-- Exercise details --
Look below for the line holding "- LGALS8 (galectin 8)" and the line holding "Database: Harmonizome dataset". Transcribe exactly those lines and all lines between them, nothing more.

-- Data --
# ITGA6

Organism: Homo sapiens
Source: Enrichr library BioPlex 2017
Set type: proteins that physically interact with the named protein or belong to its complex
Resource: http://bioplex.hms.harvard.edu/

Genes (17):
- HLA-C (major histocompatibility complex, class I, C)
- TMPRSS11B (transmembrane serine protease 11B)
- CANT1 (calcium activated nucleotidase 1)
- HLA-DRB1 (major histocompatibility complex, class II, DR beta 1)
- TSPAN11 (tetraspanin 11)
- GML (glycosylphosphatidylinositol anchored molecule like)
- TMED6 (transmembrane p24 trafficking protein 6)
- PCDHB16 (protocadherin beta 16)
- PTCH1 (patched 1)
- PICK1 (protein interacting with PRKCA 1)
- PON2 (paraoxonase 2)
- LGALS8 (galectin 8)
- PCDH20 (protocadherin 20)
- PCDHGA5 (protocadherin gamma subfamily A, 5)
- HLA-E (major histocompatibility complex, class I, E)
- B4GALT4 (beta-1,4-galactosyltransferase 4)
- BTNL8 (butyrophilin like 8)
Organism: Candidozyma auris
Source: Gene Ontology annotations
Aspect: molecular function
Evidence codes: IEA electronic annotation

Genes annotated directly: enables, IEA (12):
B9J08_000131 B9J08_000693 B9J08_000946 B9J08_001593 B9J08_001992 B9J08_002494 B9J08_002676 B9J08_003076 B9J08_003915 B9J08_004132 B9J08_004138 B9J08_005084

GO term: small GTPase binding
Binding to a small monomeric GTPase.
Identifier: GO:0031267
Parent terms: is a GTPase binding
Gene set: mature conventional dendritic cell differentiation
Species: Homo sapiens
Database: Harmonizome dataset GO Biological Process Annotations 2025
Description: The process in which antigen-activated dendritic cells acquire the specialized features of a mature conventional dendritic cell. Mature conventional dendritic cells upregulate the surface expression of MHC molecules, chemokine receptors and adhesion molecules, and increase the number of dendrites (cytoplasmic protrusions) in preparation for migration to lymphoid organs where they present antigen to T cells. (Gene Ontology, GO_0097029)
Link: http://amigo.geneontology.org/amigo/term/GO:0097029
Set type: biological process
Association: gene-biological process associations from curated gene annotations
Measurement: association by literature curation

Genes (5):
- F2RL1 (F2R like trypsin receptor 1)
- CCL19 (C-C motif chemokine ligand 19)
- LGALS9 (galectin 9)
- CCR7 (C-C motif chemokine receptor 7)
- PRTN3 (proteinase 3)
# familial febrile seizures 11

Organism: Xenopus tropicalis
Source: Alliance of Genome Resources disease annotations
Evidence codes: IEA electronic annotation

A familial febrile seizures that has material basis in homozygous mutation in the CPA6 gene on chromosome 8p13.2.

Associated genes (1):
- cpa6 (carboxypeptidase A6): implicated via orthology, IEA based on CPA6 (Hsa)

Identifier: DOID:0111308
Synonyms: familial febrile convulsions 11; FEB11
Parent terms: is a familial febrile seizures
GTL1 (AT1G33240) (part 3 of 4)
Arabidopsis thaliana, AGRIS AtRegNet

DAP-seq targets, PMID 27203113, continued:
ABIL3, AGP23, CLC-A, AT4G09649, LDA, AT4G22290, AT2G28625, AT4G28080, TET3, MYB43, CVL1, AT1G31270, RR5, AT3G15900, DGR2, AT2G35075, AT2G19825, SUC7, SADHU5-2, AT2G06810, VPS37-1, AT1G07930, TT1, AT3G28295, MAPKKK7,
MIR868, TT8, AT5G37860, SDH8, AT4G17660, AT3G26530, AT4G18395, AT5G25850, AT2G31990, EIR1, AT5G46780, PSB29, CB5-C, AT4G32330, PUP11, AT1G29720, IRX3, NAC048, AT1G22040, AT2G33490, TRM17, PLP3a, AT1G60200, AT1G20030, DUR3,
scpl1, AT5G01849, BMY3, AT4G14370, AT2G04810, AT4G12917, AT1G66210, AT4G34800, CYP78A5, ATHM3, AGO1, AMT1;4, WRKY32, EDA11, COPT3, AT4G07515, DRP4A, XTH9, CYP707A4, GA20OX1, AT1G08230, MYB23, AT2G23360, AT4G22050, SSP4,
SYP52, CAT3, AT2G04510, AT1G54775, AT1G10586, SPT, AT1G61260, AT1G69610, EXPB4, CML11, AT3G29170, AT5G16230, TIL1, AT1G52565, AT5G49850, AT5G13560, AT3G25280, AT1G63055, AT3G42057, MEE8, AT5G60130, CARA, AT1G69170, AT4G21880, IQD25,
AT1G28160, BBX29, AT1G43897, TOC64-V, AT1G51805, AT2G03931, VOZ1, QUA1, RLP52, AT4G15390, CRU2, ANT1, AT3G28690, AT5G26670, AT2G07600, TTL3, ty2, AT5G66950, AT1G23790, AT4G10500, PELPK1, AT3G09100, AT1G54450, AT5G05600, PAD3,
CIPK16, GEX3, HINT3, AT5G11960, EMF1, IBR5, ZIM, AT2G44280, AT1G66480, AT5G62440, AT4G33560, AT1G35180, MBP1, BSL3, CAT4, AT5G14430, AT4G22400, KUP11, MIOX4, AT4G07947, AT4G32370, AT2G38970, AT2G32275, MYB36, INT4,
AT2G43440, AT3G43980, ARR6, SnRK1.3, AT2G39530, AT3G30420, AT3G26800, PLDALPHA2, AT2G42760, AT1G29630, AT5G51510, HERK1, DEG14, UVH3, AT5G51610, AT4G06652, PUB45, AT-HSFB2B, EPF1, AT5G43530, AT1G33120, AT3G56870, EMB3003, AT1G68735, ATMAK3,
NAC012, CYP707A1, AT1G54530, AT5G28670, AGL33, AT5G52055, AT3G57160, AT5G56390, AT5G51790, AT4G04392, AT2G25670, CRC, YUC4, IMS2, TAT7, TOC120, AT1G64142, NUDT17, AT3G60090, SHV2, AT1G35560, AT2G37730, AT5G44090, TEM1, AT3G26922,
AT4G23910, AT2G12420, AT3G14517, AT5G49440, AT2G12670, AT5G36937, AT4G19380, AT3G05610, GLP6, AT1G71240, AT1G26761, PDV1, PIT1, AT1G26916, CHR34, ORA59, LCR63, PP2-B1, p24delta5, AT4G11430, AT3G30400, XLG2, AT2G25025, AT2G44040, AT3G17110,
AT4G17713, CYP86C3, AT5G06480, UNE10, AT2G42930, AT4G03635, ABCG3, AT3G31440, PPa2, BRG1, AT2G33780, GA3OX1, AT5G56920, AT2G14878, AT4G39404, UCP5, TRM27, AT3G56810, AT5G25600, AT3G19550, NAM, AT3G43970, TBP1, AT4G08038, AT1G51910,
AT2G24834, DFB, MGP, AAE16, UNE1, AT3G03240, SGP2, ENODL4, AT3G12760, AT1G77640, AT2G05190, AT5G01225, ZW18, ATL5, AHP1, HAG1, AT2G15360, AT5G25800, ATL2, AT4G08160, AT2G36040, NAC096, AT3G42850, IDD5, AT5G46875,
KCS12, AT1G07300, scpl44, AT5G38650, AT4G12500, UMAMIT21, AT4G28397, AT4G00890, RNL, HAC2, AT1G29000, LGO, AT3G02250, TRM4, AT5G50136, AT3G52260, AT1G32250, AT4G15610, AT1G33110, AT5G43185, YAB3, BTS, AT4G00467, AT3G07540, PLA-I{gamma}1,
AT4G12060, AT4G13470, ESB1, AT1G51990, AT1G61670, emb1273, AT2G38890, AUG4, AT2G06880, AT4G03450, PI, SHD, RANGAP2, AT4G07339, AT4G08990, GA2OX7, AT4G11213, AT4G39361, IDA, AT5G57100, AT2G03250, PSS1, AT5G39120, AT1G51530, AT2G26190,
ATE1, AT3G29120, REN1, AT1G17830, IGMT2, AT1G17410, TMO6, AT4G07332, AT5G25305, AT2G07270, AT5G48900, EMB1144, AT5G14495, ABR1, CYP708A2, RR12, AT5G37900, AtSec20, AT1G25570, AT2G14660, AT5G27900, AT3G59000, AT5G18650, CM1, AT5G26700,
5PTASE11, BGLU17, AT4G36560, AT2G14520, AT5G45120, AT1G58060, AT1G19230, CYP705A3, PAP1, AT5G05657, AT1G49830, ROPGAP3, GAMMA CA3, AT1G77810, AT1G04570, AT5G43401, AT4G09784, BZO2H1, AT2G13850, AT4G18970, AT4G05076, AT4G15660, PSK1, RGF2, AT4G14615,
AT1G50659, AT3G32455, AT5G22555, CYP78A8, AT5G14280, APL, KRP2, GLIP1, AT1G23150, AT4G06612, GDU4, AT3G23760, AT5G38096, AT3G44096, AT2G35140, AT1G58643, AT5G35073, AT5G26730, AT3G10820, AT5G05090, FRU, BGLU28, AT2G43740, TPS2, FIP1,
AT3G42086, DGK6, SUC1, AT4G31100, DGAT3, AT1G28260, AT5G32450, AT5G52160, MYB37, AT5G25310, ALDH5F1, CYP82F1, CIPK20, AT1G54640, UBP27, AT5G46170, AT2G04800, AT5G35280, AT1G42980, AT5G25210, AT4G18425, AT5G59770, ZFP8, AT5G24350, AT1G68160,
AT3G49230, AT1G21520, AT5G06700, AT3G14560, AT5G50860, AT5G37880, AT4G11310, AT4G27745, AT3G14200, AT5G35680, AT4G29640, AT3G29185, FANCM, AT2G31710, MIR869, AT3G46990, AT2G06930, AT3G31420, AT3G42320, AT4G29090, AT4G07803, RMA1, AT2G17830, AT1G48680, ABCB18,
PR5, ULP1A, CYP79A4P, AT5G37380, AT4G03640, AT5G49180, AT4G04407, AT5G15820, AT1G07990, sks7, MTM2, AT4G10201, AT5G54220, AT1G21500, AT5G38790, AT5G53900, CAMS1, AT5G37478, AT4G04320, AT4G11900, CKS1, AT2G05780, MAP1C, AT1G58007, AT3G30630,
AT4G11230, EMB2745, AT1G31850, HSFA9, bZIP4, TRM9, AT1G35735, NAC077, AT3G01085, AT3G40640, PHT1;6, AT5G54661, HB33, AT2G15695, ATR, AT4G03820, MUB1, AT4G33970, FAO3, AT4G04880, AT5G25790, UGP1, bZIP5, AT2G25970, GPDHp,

-- Task answer --
- LGALS8 (galectin 8)
- PCDH20 (protocadherin 20)
- PCDHGA5 (protocadherin gamma subfamily A, 5)
- HLA-E (major histocompatibility complex, class I, E)
- B4GALT4 (beta-1,4-galactosyltransferase 4)
- BTNL8 (butyrophilin like 8)
Organism: Candidozyma auris
Source: Gene Ontology annotations
Aspect: molecular function
Evidence codes: IEA electronic annotation

Genes annotated directly: enables, IEA (12):
B9J08_000131 B9J08_000693 B9J08_000946 B9J08_001593 B9J08_001992 B9J08_002494 B9J08_002676 B9J08_003076 B9J08_003915 B9J08_004132 B9J08_004138 B9J08_005084

GO term: small GTPase binding
Binding to a small monomeric GTPase.
Identifier: GO:0031267
Parent terms: is a GTPase binding
Gene set: mature conventional dendritic cell differentiation
Species: Homo sapiens
Database: Harmonizome dataset GO Biological Process Annotations 2025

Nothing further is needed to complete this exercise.